Hi everyone,
I’m trying to compute the order of convergence for a nonlinear PDE solver using a three-level time-stepping scheme in FreeFEM++, but I’m not getting the expected results. I’m computing L2 and H1 errors against an exact solution, but the convergence rates seem inconsistent.
Dear Xavier,
I have corrected your code
kg_order.edp (4.9 KB)
There were several problems:
Indeed for U1 it is not mandatory to do the complicate definition,
it is more simple to set U1=U0+dt*(du/dt)_in
For your test case (du/dt)_in=-U0, thus it leads to
U1=U0-dt*U0;
Dear François Bouchut,
Thank you very much for your corrections and insightful remarks regarding the code.
I have implemented the suggested changes, like the simplified initialization of U1 = U0 - dt*U0 . However, I am still observing a large increase in the order of convergence in the
𝐻1 norm.
Please let me know if you have any further thoughts on this observation.
Dear Xavier,
The definition of U1 by the variational problem gives better results than the U1 = U0 - dt*U0 (but is more complicate).
Thus when debuging such a code, it is better to treat first the simplificed case.
I did not observe a particular problem on the H1 norm with the version I posted. For which data do you see it?
Hi François Bouchut,
Thanks for the explanation! I’m comparing the results using the table below, along with the initial condition and exact solution mentioned in the example above (here k is dt)

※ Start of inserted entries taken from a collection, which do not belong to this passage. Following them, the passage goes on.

One subsystem of JX_bin_39_pep (JianfengLiu1/Biohydrogen_GEMs_iMeta), a genome-scale metabolic model of an organism or community that the file does not name: 5 reactions and 4 genes.
The model file names no subsystems; reactions are grouped by the subsystem or pathway that their identifiers have in BiGG, VMH, KEGG or MetaCyc.

1. Malic enzyme (NAD), EC 1.1.1.38, 1.1.1.39
   L-Malate + NAD+ → CO2 + NADH + Pyruvate  (cytosol)
   Genes: JX_bin_39_GM001020
   Rhea 12653, 12654; KEGG R00214; MetaNetX MNXR101446

2. Malic enzyme (NADP), EC 1.1.1.40
   L-Malate + NADP+ → CO2 + NADPH + Pyruvate  (cytosol)
   Genes: JX_bin_39_GM001020
   Rhea 18253, 18254; KEGG R00216; MetaNetX MNXR101443

3. Inorganic diphosphatase, EC 3.6.1.1
   H2O + Diphosphate → H+ + 2 Phosphate  (cytosol)
   Genes: JX_bin_39_GM000248 or JX_bin_39_GM000576
   Rhea 24576, 24577; KEGG R00004; MetaNetX MNXR100808

4. Inorganic triphosphatase, EC 3.6.1.25
   H2O + Inorganic triphosphate → H+ + Phosphate + Diphosphate  (cytosol)
   Genes: JX_bin_39_GM000248
   Rhea 14157, 14158; KEGG R00138; MetaNetX MNXR103069

5. Phosphoenolpyruvate carboxykinase, EC 4.1.1.49
   ATP + Oxaloacetate → ADP + CO2 + Phosphoenolpyruvate  (cytosol)
   Genes: JX_bin_39_GM000037
   Rhea 18617, 18618; KEGG R00341; MetaNetX MNXR103099

Genes: JX_bin_39_GM001020, JX_bin_39_GM000248, JX_bin_39_GM000576, JX_bin_39_GM000037

Subsystem: Anaplerotic Reactions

Is it for T=10? For this time the code gives better results (case P2):
level 0 L2 error = 0.0070826 H1 error = 0.206281
level 1 L2 error = 0.000854992 H1 error = 0.0486429
level 2 L2 error = 2.59358e-05 H1 error = 0.00300922
level 3 L2 error = 3.29636e-06 H1 error = 0.000805949
Order of convergence in L2 norm between dt=0.25 and dt=0.125 = 3.0503
Order of convergence in H1 norm between dt=0.25 and dt=0.125 = 2.08431
Order of convergence in L2 norm between dt=0.125 and dt=0.0625 = 5.04289
Order of convergence in H1 norm between dt=0.125 and dt=0.0625 = 4.01477
Order of convergence in L2 norm between dt=0.0625 and dt=0.03125 = 2.976
Order of convergence in H1 norm between dt=0.0625 and dt=0.03125 = 1.90063
No, here time is T = 5.
For T=5 still it is much better than in your table
level 0 L2 error = 0.0128677 H1 error = 0.323882
level 1 L2 error = 0.000713262 H1 error = 0.0434486
level 2 L2 error = 4.37852e-05 H1 error = 0.00570313
level 3 L2 error = 1.31308e-06 H1 error = 0.000315001
Order of convergence in L2 norm between dt=0.25 and dt=0.125 = 4.17318
Order of convergence in H1 norm between dt=0.25 and dt=0.125 = 2.89809
Order of convergence in L2 norm between dt=0.125 and dt=0.0625 = 4.02591
Order of convergence in H1 norm between dt=0.125 and dt=0.0625 = 2.92948
Order of convergence in L2 norm between dt=0.0625 and dt=0.03125 = 5.05942
Order of convergence in H1 norm between dt=0.0625 and dt=0.03125 = 4.17833
I don’t see how theoretically the order of accuracy could be higher than 2 (but maybe you have a good reason, with your special formula \mathcal{G}(v,w)=\frac{1}{4}(v^3+v^2w+vw^2+w^3))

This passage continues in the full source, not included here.